* Video webpage
http://mediathek.daserste.de/sendungen_a-z/3304234_ard-sondersendung/19295624_edward-snowden-interview-in-english
* Direct download
http://media.ndr.de/progressive_geo/2014/0127/TV-20140127-1338-2142.hq.mp4
* Transscript
http://www.ndr.de/ratgeber/netzwelt/snowden277.html
Most interesting I found:
> You could read anyone’s email in the world. Anybody you’ve got email
> address for, any website you can watch traffic to and from it, any
> computer that an individual sits at you can watch it, any laptop that
> you’re tracking you can follow it as it moves from place to place
> throughout the world. It’s a one stop shop for access to the NSA’s
> information. And what’s more you can tag individuals using
> "XKeyscore". Let’s say I saw you once and I thought what you were
> doing was interesting or you just have access that’s interesting to
> me, let’s say you work at a major German corporation and I want access
> to that network, I can track your username on a website on a form
> somewhere, I can track your real name, I can track associations with
> your friends and I can build what’s called a fingerprint which is
> network activity unique to you which means anywhere you go in the
> world anywhere you try to sort of hide your online presence hide your
> identity, the NSA can find you and anyone who’s allowed to use this or
> who the NSA shares their software with can do the same thing. Germany
> is one of the countries that have access to "XKeyscore".
Esp. "I can build what’s called a fingerprint which is network activity
unique to you which means anywhere you go in the world"

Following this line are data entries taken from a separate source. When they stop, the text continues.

Ubiquitin mediated proteolysis - Cucumis melo (muskmelon)
KEGG pathway cmo04120
Organism: Cucumis melo (muskmelon) (Eukaryotes > Plants > Eudicots > Cucumber family)
Class: Genetic Information Processing > Folding, sorting and degradation

[Genes]
103485541: polyubiquitin [K08770]
103494931: polyubiquitin [K08770]
103482990: ubiquitin-60S ribosomal protein L40 [K02927]
103493230: ubiquitin-60S ribosomal protein L40 [K02927]
103493229: ubiquitin-60S ribosomal protein L40 [K02927]
103488995: ubiquitin-40S ribosomal protein S27a [K02977]
127148509: ubiquitin-40S ribosomal protein S27a-like [K02977]
103502928: ubiquitin-activating enzyme E1 1 [K03178; EC 6.2.1.45]
103484544: SUMO-activating enzyme subunit 1B-1 [K10684; EC 6.2.1.45]
103499703: SUMO-activating enzyme subunit 2 [K10685; EC 6.2.1.45]
103483734: NEDD8-activating enzyme E1 catalytic subunit [K10686; EC 6.2.1.64]
103489092: ubiquitin-conjugating enzyme E2 2 [K10573; EC 2.3.2.23]
103489093: ubiquitin-conjugating enzyme E2 2-like isoform X3 [K10573; EC 2.3.2.23]
103491487: ubiquitin-conjugating enzyme E2 20 [K06688; EC 2.3.2.23]
103489475: uncharacterized protein LOC103489475 [K06688; EC 2.3.2.23]
103482803: ubiquitin-conjugating enzyme E2-17 kDa [K06689; EC 2.3.2.23]
103482944: ubiquitin-conjugating enzyme E2 10 [K06689; EC 2.3.2.23]
103501476: ubiquitin-conjugating enzyme E2 28 [K06689; EC 2.3.2.23]
103484148: ubiquitin-conjugating enzyme E2 10 [K06689; EC 2.3.2.23]
103483220: ubiquitin-conjugating enzyme E2-17 kDa-like isoform X1 [K06689; EC 2.3.2.23]
103490290: ubiquitin-conjugating enzyme E2 28 [K06689; EC 2.3.2.23]
103496968: uncharacterized protein LOC103496968 [K06689; EC 2.3.2.23]
103496253: ubiquitin-conjugating enzyme E2 28 [K06689; EC 2.3.2.23]
103491591: constitutive photomorphogenesis protein 10 [K20217; EC 2.3.2.23]
103497173: ubiquitin-conjugating enzyme E2 7 [K10575; EC 2.3.2.23]
103482765: ubiquitin-conjugating enzyme E2 4-like [K10576; EC 2.3.2.23]
103483264: ubiquitin-conjugating enzyme E2-23 kDa isoform X1 [K10576; EC 2.3.2.23]
103483342: ubiquitin-conjugating enzyme E2-23 kDa-like [K10576; EC 2.3.2.23]
103493923: ubiquitin-conjugating enzyme E2 5-like isoform X1 [K10576; EC 2.3.2.23]
103501112: SUMO-conjugating enzyme SCE1 isoform X2 [K10577]
103483888: ubiquitin-conjugating enzyme E2 32 [K10578; EC 2.3.2.23]
103499207: ubiquitin-conjugating enzyme E2 34-like [K04554; EC 2.3.2.23]
103502281: ubiquitin-conjugating enzyme E2 27 [K04649; EC 2.3.2.23]
103484703: NEDD8-conjugating enzyme Ubc12 [K10579; EC 2.3.2.34]
103489610: NEDD8-conjugating enzyme Ubc12-like [K10579; EC 2.3.2.34]
103492954: ubiquitin-conjugating enzyme E2 36 isoform X1 [K10580; EC 2.3.2.23]
103493488: probable ubiquitin-conjugating enzyme E2 25 isoform X1 [K10581; EC 2.3.2.24]
103497343: probable ubiquitin-conjugating enzyme E2 23 isoform X1 [K10581; EC 2.3.2.24]
103484521: probable ubiquitin-conjugating enzyme E2 24 [K10581; EC 2.3.2.24]
103497784: putative ubiquitin-conjugating enzyme E2 39 [K10581; EC 2.3.2.24]
103502453: ubiquitin-conjugating enzyme E2 22 [K10583; EC 2.3.2.23]
103493218: probable ubiquitin-conjugating enzyme E2 16 [K10688; EC 2.3.2.23, 2.3.2.25]
103486553: E3 ubiquitin-protein ligase UPL7 isoform X1 [K10588; EC 2.3.2.26]
103497770: E3 ubiquitin-protein ligase UPL6 isoform X1 [K10589; EC 2.3.2.26]
103497327: E3 ubiquitin-protein ligase UPL3 [K10590; EC 2.3.2.26]
103486449: E3 ubiquitin-protein ligase UPL4 [K10590; EC 2.3.2.26]
103488111: E3 ubiquitin-protein ligase UPL2-like isoform X1 [K10592; EC 2.3.2.26]
103491036: E3 ubiquitin-protein ligase UPL1 isoform X1 [K10592; EC 2.3.2.26]
103486973: probable ubiquitin conjugation factor E4 [K10597; EC 2.3.2.27]
103499262: E3 ubiquitin-protein ligase CHIP [K09561; EC 2.3.2.27]
103484851: peptidyl-prolyl cis-trans isomerase CYP65 isoform X1 [K10598; EC 5.2.1.8]
103483553: pre-mRNA-processing factor 19 [K10599; EC 2.3.2.27]
103504135: E3 ubiquitin-protein ligase SINAT5 [K04506; EC 2.3.2.27]
103503267: E3 ubiquitin-protein ligase DIS1-like [K04506; EC 2.3.2.27]
103491565: E3 ubiquitin-protein ligase SINAT2 [K04506; EC 2.3.2.27]
103496855: LOW QUALITY PROTEIN: E3 ubiquitin-protein ligase SINA-like 10 [K04506; EC 2.3.2.27]
103489502: E3 ubiquitin-protein ligase DIS1-like isoform X2 [K04506; EC 2.3.2.27]
103498939: E3 ubiquitin-protein ligase SINAT3-like [K04506; EC 2.3.2.27]
103499310: E3 ubiquitin-protein ligase SINA-like 7 [K04506; EC 2.3.2.27]
107990291: E3 ubiquitin-protein ligase SINAT5 isoform X1 [K04506; EC 2.3.2.27]
103503997: WD repeat-containing protein RUP2 [K10143; EC 2.3.2.27]
103496353: E3 ubiquitin-protein ligase COP1 isoform X1 [K10143; EC 2.3.2.27]
103498239: E3 ubiquitin-protein ligase COP1-like [K10143; EC 2.3.2.27]
103503789: probable E3 ubiquitin-protein ligase RZFP34 isoform X1 [K10144; EC 2.3.2.27]
103503036: E3 ubiquitin-protein ligase RZFP34 isoform X1 [K10144; EC 2.3.2.27]
103500836: E3 ubiquitin-protein ligase RZFP34-like [K10144; EC 2.3.2.27]
103483803: E3 ubiquitin-protein ligase MIEL1 [K10144; EC 2.3.2.27]
103492883: E3 ubiquitin-protein ligase MIEL1 [K10144; EC 2.3.2.27]
103482791: E4 SUMO-protein ligase PIAL2 isoform X1 [K04706; EC 2.3.2.-]
103495570: ERAD-associated E3 ubiquitin-protein ligase HRD1B-like [K10601; EC 2.3.2.27]
103498857: RING-box protein 1a-like [K03868; EC 2.3.2.32]
103492371: RING-box protein 1a [K03868; EC 2.3.2.32]
103497868: cullin-1 [K03347]
103490674: SKP1-like protein 1 [K03094]
103489446: SKP1-like protein 12 [K03094]
103490282: SKP1-like protein 1B [K03094]
103488389: SKP1-like protein 1B [K03094]
103485661: F-box protein SKP2A isoform X1 [K03875]
103497125: uncharacterized protein LOC103497125 [K03872]
103493547: uncharacterized protein LOC103493547 isoform X1 [K03873]
103487010: cullin-3A-like isoform X1 [K03869]
103487708: cullin-4 [K10609]
103488135: DNA damage-binding protein 1 [K10610]
103502024: protein DAMAGED DNA-BINDING 2 [K10140]
103487838: WD repeat-containing protein ATCSA-1-like isoform X1 [K10570]
103483390: light-mediated development protein DET1 isoform X2 [K10571]
103500407: anaphase-promoting complex subunit 11 [K03358]
103503347: anaphase-promoting complex subunit 2 isoform X1 [K03349]
103500295: cell division cycle 20.2, cofactor of APC complex-like [K03363]
103482903: cell division cycle 20.2, cofactor of APC complex-like [K03363]
103482691: protein FIZZY-RELATED 2 [K03364]
103498140: protein FIZZY-RELATED 3 [K03364]
103502874: anaphase-promoting complex subunit 1 isoform X1 [K03348]
103501024: cell division cycle protein 27 homolog B isoform X1 [K03350]
103501540: anaphase-promoting complex subunit 4 [K03351]
103492966: anaphase-promoting complex subunit 5 isoform X1 [K03352]
103486072: anaphase-promoting complex subunit 6 isoform X1 [K03353]
103497873: anaphase-promoting complex subunit 7 [K03354]
103483216: anaphase-promoting complex subunit 8 isoform X1 [K03355]
103502676: anaphase-promoting complex subunit 10 [K03357]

He didn't elaborate on what this "fingerprint" is based on, but it could be:
* Obviously, log in to email, fetch emails
* Set of websites I regularly visit, e.g. regular visits to the set of
heise.de,
nytimes.com and
mozilla.org is probably fairly unique in
the world.
* EFF's panopticlick
* Unique IDs in "phone home", e.g "Firefox Health Services". This is
precisely why I opposed Metrics, I wrote in bug 718066 comment 2:
"Having a UUID would allow, for example, to track all my dynamic IP
addresses over time, and allow to build a profile, when combined
with access logs. If I have a notebook or mobile browser, it would
even allow to track the places where I go based on IP geolocation /
whois data."
and I was thinking of the NSA, and now Snowden confirms that they
are doing precisely that.
I think we have to draw conclusions from this - remove anything that can
identify a single user, unless he explicitly chooses to identify himself.